MOODY’S Investor Service further adjusted its growth forecast for the Philippine economy this year because of the impact of the enhanced community quarantine to domestic demand.
“For the Philippines, we expect a sharp slowdown in growth this year, with real GDP (gross domestic product) growth decelerating to 2.5 percent in 2020, which incorporates the curtailment of domestic demand from the imposition of the ‘enhanced community quarantine’ on the entire northern island of Luzon,” it said in a report released on Wednesday.
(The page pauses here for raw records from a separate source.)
(S)-allantoin degradation in Paenibacillus bovis

Class: Nitrogen metabolism. Proteins placed by automatic annotation (unreviewed entries).

Sub-pathway: allantoate from (S)-allantoin
Step 1 of 1: allantoinase (EC 3.5.2.5). Genes: allB (AR543_07975, A0A172ZE71), allB (AR543_10840, A0A172ZH32)
  (S)-allantoin + H2O = allantoate + H(+) [RHEA:17029]
(S)-allantoin degradation in Roseibium marinum

Class: Nitrogen metabolism. Proteins placed by automatic annotation (unreviewed entries).

Member: ureidoglycolate lyase (EC 4.3.2.3). Genes: allA (CLV41_1115, A0A2S3UM34)
  (S)-ureidoglycolate = urea + glyoxylate [RHEA:11304]
- BAK1 (110080152): bcl-2 homologous antagonist/killer [K14021]
- 110082886: 2'-5'-oligoadenylate synthase 3-like [K14216; EC 2.7.7.84]
- NXF1 (110081002): nuclear RNA export factor 1 [K14284]
- HCFC1 (110078677): host cell factor 1 isoform X1 [K14966]
- SRPK1 (110079768): SRSF protein kinase 1 isoform X1 [K15409; EC 2.7.11.1]
- 110077413: paired immunoglobulin-like type 2 receptor [K15411]
- CFP (110081196): complement factor properdin [K15412]
- BIRC2 (110080243): baculoviral IAP repeat-containing protein 2 [K16060]
- EIF2AK2 (110083920): interferon-induced, double-stranded RNA-activated protein kinase [K16195; EC 2.7.11.1]
- CGAS (110075025): cyclic GMP-AMP synthase [K17834; EC 2.7.7.86]
- SRSF9 (110081948): serine/arginine-rich splicing factor 9 [K21123]
- HCFC2 (110084779): host cell factor 2 [K27390]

The credit ratings agency’s latest outlook is a downward revision from the previous GDP projection of 5.4 percent. If correct, it would settle below the 6.5- to 7.5-percent 2020 growth target of the government, and would be the slowest since the 1.1-percent expansion in 2009.
It is also lower than the World Bank’s 3 percent, Fitch Solutions’ 4.0 percent, S&P Global Ratings’ 4.2 percent, Moody’s Investors Service and Union Bank of the Philippines’ 5.4 percent, ING Bank Manila’s 5.6 percent, and Rizal Commercial Banking Corp.’s below 6.0 percent.
It is higher than the Asian Development Bank’s 2 percent and ANZ Research’s 1.2 percent and Nomura’s 1.6 percent.